ECLI:NL:RBZWB:2023:2919

Rechtbank Zeeland-West-Brabant

Datum uitspraak
25 april 2023
Publicatiedatum
30 april 2023
Zaaknummer
C/02/407538 / KG ZA 23-123
Instantie
Rechtbank Zeeland-West-Brabant
Type
Uitspraak
Procedures
  • Kort geding
Rechters
  • Mr. Van Gessel
Vindplaatsen
  • Rechtspraak.nl
AI samenvatting door LexboostAutomatisch gegenereerd

Vorderingen tot nakomen zorgregeling en wijzigen hoofdverblijf afgewezen

In deze zaak, behandeld door de Rechtbank Zeeland-West-Brabant op 25 april 2023, zijn de vorderingen van de vrouw tot nakoming van een zorgregeling en wijziging van het hoofdverblijf van de minderjarige afgewezen. De vrouw, vertegenwoordigd door advocaat mr. A. Elias, vorderde dat de man, vertegenwoordigd door advocaat mr. J.M. Molkenboer, de mondeling overeengekomen zorgregeling zou nakomen. De man had de zorgregeling sinds 7 februari 2023 niet nageleefd, waardoor de minderjarige volledig bij hem verbleef. De vrouw stelde dat het gedrag van de minderjarige niet acceptabel was en dat hij weer bij haar moest komen wonen. De man voerde aan dat de minderjarige zich bij hem beter voelde en dat hij het beste voor hem wilde.

Tijdens de mondelinge behandeling op 17 april 2023, die achter gesloten deuren plaatsvond, werd de minderjarige in de gelegenheid gesteld om met de voorzieningenrechter te praten. De voorzieningenrechter concludeerde dat de vorderingen van de vrouw en de man nauw met elkaar samenhingen en gezamenlijk behandeld moesten worden. De voorzieningenrechter oordeelde dat de huidige situatie, waarin de minderjarige bij de man verbleef, voorlopig in zijn belang was, ondanks de vorderingen van de vrouw. De voorzieningenrechter benadrukte het belang van professionele hulpverlening en communicatie tussen de ouders om de situatie voor de minderjarige te verbeteren.

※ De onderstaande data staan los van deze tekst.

C5-Branched dibasic acid metabolism - Streptococcus agalactiae CNCTC 10/84
KEGG pathway sagn00660
Organism: Streptococcus agalactiae CNCTC 10/84 (Prokaryotes > Bacteria > Bacilli > Streptococcus)
Class: Metabolism > Carbohydrate metabolism

## Reactions
- Pyruvate => (S)-2-Acetolactate. (S)-2-Acetolactate + CO2 <=> 2 Pyruvate (R00226, EC 2.2.1.6). Catalysed by acetolactate synthase I/II/III large subunit: alsS (W903_1275).
- (S)-2-Acetolactate => (R)-Acetoin. (S)-2-Acetolactate <=> (R)-Acetoin + CO2 (R02948, EC 4.1.1.5). Catalysed by acetolactate decarboxylase: budA (W903_1274).
One subsystem of Zm_model_may_16_anaerobic_GF_2026_isobutanol (nnguyen3/Zmobilis-OptKnock), a genome-scale metabolic model of Zymomonas mobilis subsp. mobilis ZM4 = ATCC 31821: 57 reactions and 46 genes.

1. Hydrogen sulfide oxidation
   2 O2 + Hydrogen sulfide → 2 H+ + Sulfate  (cytosol)

2. Sulfate transport via ABC system (periplasm), EC 3.6.3.25
   ATP [cytosol] + H2O [cytosol] + Sulfate [periplasm] → H+ [cytosol] + ADP [cytosol] + Phosphate [cytosol] + Sulfate [cytosol]
   Genes: (ZMO1_ZMO1263 and ZMO1_ZMO1048) or (ZMO1_ZMO1048 and ZMO1_ZMO1263)

3. Thiosulfate transport via ABC system (periplasm), EC 3.6.3.25
   ATP [cytosol] + H2O [cytosol] + Thiosulfate [periplasm] → H+ [cytosol] + ADP [cytosol] + Phosphate [cytosol] + Thiosulfate [cytosol]
   Genes: (ZMO1_ZMO1263 and ZMO1_ZMO1048) or (ZMO1_ZMO1048 and ZMO1_ZMO1263)

4. O2 transport via diffusion (periplasm)
   O2 [periplasm] ⇌ O2 [cytosol]

5. Ferroxamine transport via ABC system (periplasm)
   ATP [cytosol] + H2O [cytosol] + Generic ferrioxamine-Fe-III [periplasm] → H+ [cytosol] + ADP [cytosol] + Phosphate [cytosol] + Generic ferrioxamine-Fe-III [cytosol]
   Genes: ZMO1_ZMO1847 and ZMO1_ZMO0229

6. Fe-enterobactin transport via ABC system (periplasm), EC 3.6.3.34
   ATP [cytosol] + H2O [cytosol] + Fe-enterobactin [periplasm] → H+ [cytosol] + ADP [cytosol] + Phosphate [cytosol] + Fe-enterobactin [cytosol]
   Genes: ZMO1_ZMO1847 and ZMO1_ZMO0229 and ZMO1_ZMO1846

7. Ferrichrome transport via ABC system (periplasm), EC 3.6.3.34
   ATP [cytosol] + Ferrichrome [periplasm] + H2O [cytosol] → H+ [cytosol] + ADP [cytosol] + Phosphate [cytosol] + Ferrichrome [cytosol]
   Genes: ZMO1_ZMO1846 and ZMO1_ZMO0230 and ZMO1_ZMO0229

8. Iron transport from ferric-dicitrate via ABC system (periplasm)
   ATP [cytosol] + H2O [cytosol] + Fe(III)dicitrate [periplasm] → H+ [cytosol] + ADP [cytosol] + Phosphate [cytosol] + Iron (Fe3+) [cytosol] + 2 Citrate [cytosol]
   Genes: ZMO1_ZMO1847 and ZMO1_ZMO0229 and ZMO1_ZMO1846

9. Iron (II) transport via ABC system (periplasm)
   Fe2+ [periplasm] + ATP [cytosol] + H2O [cytosol] → H+ [cytosol] + ADP [cytosol] + Phosphate [cytosol] + Fe2+ [cytosol]
   Genes: ZMO1_ZMO1541

10. Enterochelin transport (secretion periplasm)
   H+ [periplasm] + Enterochelin [periplasm] → H+ [cytosol] + Enterochelin [extracellular space]
   Genes: ZMO1_ZMO0253

11. Cyanide sulfurtransferase (periplasmic), EC 2.8.1.1
   Hydrogen cyanide + Thiosulfate → Thiocyanate + H+ + Sulfite  (periplasm)
   Genes: ZMO1_ZMO0327

12. Copper (Cu +1) ABC transporter (periplasm), EC 3.6.3.54
   ATP [cytosol] + H2O [cytosol] + Cu+ [cytosol] → H+ [cytosol] + ADP [cytosol] + Phosphate [cytosol] + Cu+ [periplasm]
   Genes: ZMO1_ZMO0915

13. Mercury (Hg+2) ABC transporter (periplasm)
   Mercury charged 2 [cytosol] + ATP [cytosol] + H2O [cytosol] → H+ [cytosol] + ADP [cytosol] + Phosphate [cytosol] + Mercury charged 2 [periplasm]
   Genes: ZMO1_ZMO0915

14. FMNH2-dependent monooxygenase (methanesulfonate), EC 1.14.14.34, 1.14.14.5, 1.14.14.
   O2 + Reduced FMN + Methanesulfonate → H+ + Formaldehyde + Sulfite + H2O + FMN  (cytosol)

15. Silver transport out via proton antiport
   H+ [extracellular space] + Silver [cytosol] → Silver [extracellular space] + H+ [cytosol]
   Genes: ZMO1_ZMO0285 or ZMO1_ZMO0780 or ZMO1_ZMO0798 or ZMO1_ZMO0964 or ZMO1_ZMO1429 or ZMO1_ZMO1525 and ZMO1_ZMO0283 or ZMO1_ZMO0778 or ZMO1_ZMO1527 or ZMO1_ZMO1528

16. Cadmium (Cd+2) transport out via proton antiport (periplasm)
   Cadmium [cytosol] + H+ [periplasm] → H+ [cytosol] + Cadmium [periplasm]
   Genes: ZMO1_ZMO0866

17. Sodium proton antiporter (H:NA is 2) (periplasm)
   2 H+ [periplasm] + Sodium [cytosol] → 2 H+ [cytosol] + Sodium [periplasm]
   Genes: ZMO1_ZMO0119

18. Ammonia reversible transport (periplasm)
   Ammonium [periplasm] ⇌ Ammonium [cytosol]
   Genes: ZMO1_ZMO0346

19. Phosphate transport via ABC system (uptake, periplasm), EC 3.6.3.27
   ATP [cytosol] + H2O [cytosol] + Phosphate [periplasm] → H+ [cytosol] + ADP [cytosol] + 2 Phosphate [cytosol]
   Genes: ZMO1_ZMO1048 and ZMO1_ZMO1047 and ZMO1_ZMO1050 and ZMO1_ZMO1049

20. Tungstate transport via ABC system (periplasm), EC 3.6.3.55
   ATP [cytosol] + Tungstate [periplasm] + H2O [cytosol] → H+ [cytosol] + ADP [cytosol] + Phosphate [cytosol] + Tungstate [cytosol]
   Genes: ZMO1_ZMO1029 or ZMO1_ZMO0183 or ZMO1_ZMO0111

21. Molybdate transport via ABC system (periplasm), EC 3.6.3.29
   ATP [cytosol] + Molybdate [periplasm] + H2O [cytosol] → H+ [cytosol] + ADP [cytosol] + Phosphate [cytosol] + Molybdate [cytosol]
   Genes: ZMO1_ZMO1029 or ZMO1_ZMO1050 or ZMO1_ZMO1846

22. Arsenate reductase, EC 1.20.4.1
   2 Reduced glutathione + Arsenate → Arsenite + H2O + Oxidized glutathione  (cytosol)
   Genes: ZMO1_ZMO0070 or ZMO1_ZMO0573

23. Magnesium (Mg+2) ABC transporter (ubtake, periplasm), EC 3.6.3.2
   ATP [cytosol] + Magnesium [periplasm] + H2O [cytosol] → H+ [cytosol] + Magnesium [cytosol] + ADP [cytosol] + Phosphate [cytosol]
   Genes: ZMO1_ZMO0915

24. Magnesium (Mg+2) transport in/out via proton antiport (periplasm)
   2 H+ [cytosol] + Magnesium [periplasm] ⇌ 2 H+ [periplasm] + Magnesium [cytosol]

25. Cadmium (Cd+2) ABC transporter (periplasm), EC 3.6.3.3, 3.6.3.46
   Cadmium [cytosol] + ATP [cytosol] + H2O [cytosol] → H+ [cytosol] + Cadmium [periplasm] + ADP [cytosol] + Phosphate [cytosol]
   Genes: ZMO1_ZMO0915

26. Sodium transport out via proton antiport (cytoplasm to periplasm)
   H+ [periplasm] + Sodium [cytosol] → H+ [cytosol] + Sodium [periplasm]
   Genes: ZMO1_ZMOp33x

27. Sulfate transport in via proton symport (periplasm to cytoplasm)
   H+ [periplasm] + Sulfate [periplasm] → H+ [cytosol] + Sulfate [cytosol]
   Genes: ZMO1_ZMO0546

28. Ferric-dicitrate transport via ABC system (periplasm)
   ATP [cytosol] + H2O [cytosol] + Fe(III)hydroxamate [periplasm] → H+ [cytosol] + ADP [cytosol] + Phosphate [cytosol] + Fe(III)hydroxamate [cytosol]
   Genes: ZMO1_ZMO1847 and ZMO1_ZMO1846

29. Calcium / sodium antiporter (1:1)
   Sodium [periplasm] + Calcium [cytosol] ⇌ Calcium [periplasm] + Sodium [cytosol]

30. Calcium (Ca+2) transport out via proton antiport (periplasm)
   H+ [periplasm] + Calcium [cytosol] → Calcium [periplasm] + H+ [cytosol]

31. Iron (+2) transport in via permease (no H+)
   Fe2+ [periplasm] → Fe2+ [cytosol]
   Genes: ZMO1_ZMO1540

32. Chloride transport out via proton antiport (2:1) (periplasm)
   H+ [cytosol] + 2 Chloride [periplasm] → H+ [periplasm] + 2 Chloride [cytosol]
   Genes: ZMO1_ZMO0547 or ZMO1_ZMO0841

33. 23dhbsz3 Fe III transport via ABC system periplasm
   ATP [cytosol] + H2O [cytosol] + 2-3-dihydroxybenzoylserine trimer-Fe-III [periplasm] → H+ [cytosol] + ADP [cytosol] + Phosphate [cytosol] + 2-3-dihydroxybenzoylserine trimer-Fe-III [cytosol]
   Genes: ZMO1_ZMO1847 and ZMO1_ZMO1846

34. Selenatenate transport via ABC system (periplasm)
   ATP [cytosol] + Selenate [periplasm] + H2O [cytosol] → H+ [cytosol] + ADP [cytosol] + Phosphate [cytosol] + Selenate [cytosol]
   Genes: ZMO1_ZMO0572 or ZMO1_ZMO1263 or ZMO1_ZMOp39x015

35. Phosphate reversible transport via symport (periplasm)
   H+ [periplasm] + Phosphate [periplasm] → H+ [cytosol] + Phosphate [cytosol] Closed in the default model.

36. Chloride ion transport in via diffusion (periplasm)
   Chloride [periplasm] → Chloride [cytosol]
   Genes: ZMO1_ZMO0841 or ZMO1_ZMO0547

37. Selenite ABC transporter (periplasm)
   Selenite [periplasm] + ATP [cytosol] + H2O [cytosol] → H+ [cytosol] + ADP [cytosol] + Phosphate [cytosol] + Selenite [cytosol]
   Genes: (ZMO1_ZMO1263 and ZMO1_ZMO1048) or (ZMO1_ZMO1048 and ZMO1_ZMO1263)

38. Ferroxidase, EC 1.16.3.1
   4 Fe2+ + 4 H+ + O2 → 2 H2O + 4 Iron (Fe3+)  (periplasm)
   Genes: ZMO1_ZMO1410 or ZMO1_ZMO1586

39. Iron (III) transport via ABC system (periplasm to cytoplasm), EC 3.6.3.30
   ATP [cytosol] + H2O [cytosol] + Iron (Fe3+) [periplasm] → H+ [cytosol] + ADP [cytosol] + Phosphate [cytosol] + Iron (Fe3+) [cytosol]

40. Potassium transport in via proton symport (periplasm)
   H+ [periplasm] + Potassium [periplasm] → H+ [cytosol] + Potassium [cytosol]
   Genes: ZMO1_ZMO1209

41. Potassium transport out via proton antiport (periplasm)
   H+ [periplasm] + Potassium [cytosol] → H+ [cytosol] + Potassium [periplasm]
   Genes: ZMO1_ZMO0846 or ZMO1_ZMO0846 or ZMO1_ZMOp33x

42. Potassium ABC transporter (periplasm), EC 3.6.3.10, 3.6.3.12
   ATP [cytosol] + H2O [cytosol] + Potassium [periplasm] → H+ [cytosol] + ADP [cytosol] + Phosphate [cytosol] + Potassium [cytosol]
   Genes: ZMO1_ZMO0915 Closed in the default model.

43. Zinc (Zn+2) transport via ABC system (periplasm), EC 3.6.3.5
   Zinc [periplasm] + ATP [cytosol] + H2O [cytosol] → H+ [cytosol] + ADP [cytosol] + Phosphate [cytosol] + Zinc [cytosol]
   Genes: ZMO1_ZMO0275 and ZMO1_ZMO1263

44. Zinc (Zn+2) ABC transporter, efflux (periplasm), EC 3.6.3.5
   Zinc [cytosol] + ATP [cytosol] + H2O [cytosol] → H+ [cytosol] + ADP [cytosol] + Phosphate [cytosol] + Zinc [periplasm]
   Genes: ZMO1_ZMO0915

45. Zinc transport in via permease (no H+)
   Zinc [periplasm] → Zinc [cytosol]

46. Zinc (Zn+2) transport out via proton antiport (periplasm)
   H+ [periplasm] + Zinc [cytosol] → H+ [cytosol] + Zinc [periplasm]
   Genes: ZMO1_ZMO0866

47. Nickel transport via ABC system (uptake, periplasm), EC 3.6.3.24
   ATP [cytosol] + Nickel [periplasm] + H2O [cytosol] → H+ [cytosol] + Nickel [cytosol] + ADP [cytosol] + Phosphate [cytosol]
   Genes: ZMO1_ZMO0915 or (ZMO1_ZMO0981 and ZMO1_ZMO0983 and ZMO1_ZMO0982)

48. Nickle (Ni+2) ABC transporter (periplasm), EC 3.6.3.24
   Nickel [cytosol] + ATP [cytosol] + H2O [cytosol] → H+ [cytosol] + ADP [cytosol] + Phosphate [cytosol] + Nickel [periplasm]
   Genes: ZMO1_ZMO0915

49. Nickel (+2) transport in via permease (no H+)
   Nickel [periplasm] → Nickel [cytosol]

50. Nickle (Ni+2) transport out via proton antiport (periplasm)
   Nickel [cytosol] + H+ [periplasm] → H+ [cytosol] + Nickel [periplasm]
   Genes: ZMO1_ZMO0866

51. Copper (Cu+2) ABC transporter (periplasm), EC 3.6.3, 3.6.3.4
   ATP [cytosol] + Copper [cytosol] + H2O [cytosol] → Copper [periplasm] + H+ [cytosol] + ADP [cytosol] + Phosphate [cytosol]
   Genes: ZMO1_ZMO0915

52. Copper transport in via permease (no H+)
   Copper [periplasm] → Copper [cytosol]

53. Cobalt (Co+2) ABC transporter (periplasm)
   ATP [cytosol] + Co2+ [cytosol] + H2O [cytosol] → H+ [cytosol] + ADP [cytosol] + Phosphate [cytosol] + Co2+ [periplasm]
   Genes: ZMO1_ZMO0915

54. Cobalt transport in via permease (no H+)
   Co2+ [periplasm] → Co2+ [cytosol]

55. Cobalt (Co+2) transport out via proton antiport (periplasm)
   H+ [periplasm] + Co2+ [cytosol] → H+ [cytosol] + Co2+ [periplasm]
   Genes: ZMO1_ZMO0866

56. Manganese transport in via permease (no H+)
   Manganese [periplasm] → Manganese [cytosol]

57. Manganese (Mn+2) transport out via proton antiport (periplasm)
   Manganese [cytosol] + H+ [periplasm] → H+ [cytosol] + Manganese [periplasm]
   Genes: ZMO1_ZMO0866

Genes: ZMO1_ZMO1263, ZMO1_ZMO1048, ZMO1_ZMO1209, ZMO1_ZMO1847, ZMO1_ZMO0229, ZMO1_ZMO1846, ZMO1_ZMO0230, ZMO1_ZMO1541, ZMO1_ZMO0253, ZMO1_ZMO0327, ZMO1_ZMO0915, ZMO1_ZMO0285, ZMO1_ZMO0780, ZMO1_ZMO0798, ZMO1_ZMO0964, ZMO1_ZMO1429, ZMO1_ZMO1525, ZMO1_ZMO0283, ZMO1_ZMO0778, ZMO1_ZMO1527, ZMO1_ZMO1528, ZMO1_ZMO0866, ZMO1_ZMO0275, ZMO1_ZMO0119, ZMO1_ZMO0346, ZMO1_ZMO1047, ZMO1_ZMO1050, ZMO1_ZMO1049, ZMO1_ZMO1029, ZMO1_ZMO0183, ZMO1_ZMO0111, ZMO1_ZMO0981, ZMO1_ZMO0983, ZMO1_ZMO0982, ZMO1_ZMO0070, ZMO1_ZMO0573, ZMO1_ZMO0846, ZMO1_ZMOp33x, ZMO1_ZMO0546, ZMO1_ZMO1540, ZMO1_ZMO0547, ZMO1_ZMO0841, ZMO1_ZMO0572, ZMO1_ZMOp39x015, ZMO1_ZMO1410, ZMO1_ZMO1586

Subsystem: Inorganic Ion Transport and Metabolism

Uiteindelijk werden de vorderingen van zowel de vrouw als de man afgewezen, en werd besloten dat de proceskosten tussen partijen gecompenseerd zouden worden, waarbij iedere partij zijn eigen kosten droeg. De uitspraak werd gedaan door mr. Van Gessel, voorzieningenrechter, en openbaar uitgesproken in aanwezigheid van de griffier.

Uitspraak

RECHTBANK ZEELAND-WEST-BRABANT

Team Familie- en Jeugdrecht
Breda
zaaknummer: C/02/407538 / KG ZA 23-123
Vonnis in kort geding van 25 april 2023
in de zaak van
[de vrouw],
wonende te [woonplaats 1],
eiseres in conventie,
verweerster in reconventie,
hierna te noemen de vrouw,
advocaat: mr. A. Elias te Oisterwijk,
tegen
[de man],
wonende te [woonplaats 2],
gedaagde in conventie,
eiser in reconventie,
hierna te noemen de man,
advocaat: mr. J.M. Molkenboer te Tilburg.
Op grond van het bepaalde in artikel 810 van het Wetboek van Burgerlijke Rechtsvordering is in de procedure gekend de Raad voor de Kinderbescherming, regio Zuidwest Nederland, locatie Breda, hierna te noemen de Raad, om de voorzieningenrechter over de vorderingen te adviseren.

1.De procedure

1.1.
Het verloop van de procedure blijkt uit:
- de dagvaarding met 2 producties;
- de conclusie van antwoord, tevens eis in reconventie;
- de brief van mr. Molkenboer van 14 april 2023 met 4 producties.
1.2
Op 17 april 2023 heeft de voorzieningenrechter de zaak mondeling met gesloten deuren behandeld omdat het belang van na te noemen minderjarige en de eerbiediging van de persoonlijke levenssfeer van partijen dit eiste.
Tijdens de mondelinge behandeling zijn verschenen partijen, bijgestaan door hun advocaten. Ook was er een medewerkster namens de Raad aanwezig.
1.3
[minderjarige] is in de gelegenheid gesteld om met de voorzieningenrechter over de onderhavige zaak te praten tijdens een kindgesprek op 14 april 2023. Hij heeft hiervan gebruik gemaakt.

2.De feiten

2.1.
Partijen hebben een affectieve relatie met elkaar gehad. Deze relatie is in oktober 2019 geëindigd. Uit de relatie van partijen is geboren de [minderjarige], geboren te [geboorteplaats] op [geboortedag] 2008.
2.2
De man heeft [minderjarige] erkend. Partijen zijn gezamenlijk belast met het ouderlijk gezag over [minderjarige].
2.3
Met betrekking tot de verdeling van de zorg- en opvoedingstaken (hierna zorgregeling) zijn partijen mondeling met elkaar overeengekomen dat [minderjarige] met de man contact heeft op de woensdag van 17:00 uur tot 20:30 uur, in de oneven weekenden van vrijdag 17:00 uur tot zondag 12:00 uur en in de even weekenden van vrijdag 17:00 uur tot 23:00 uur en van zaterdag 19:00 uur tot zondag 20:00 uur. Op de overige dagen/momenten verblijft [minderjarige] bij de vrouw.
[minderjarige] staat op het adres van de vrouw ingeschreven in de Basisregistratie Personen (hierna BRP).
2.4
Sinds 7 februari 2023 wordt er geen uitvoering meer gegeven aan voormelde zorgregeling. [minderjarige] verblijft sindsdien volledig bij de man.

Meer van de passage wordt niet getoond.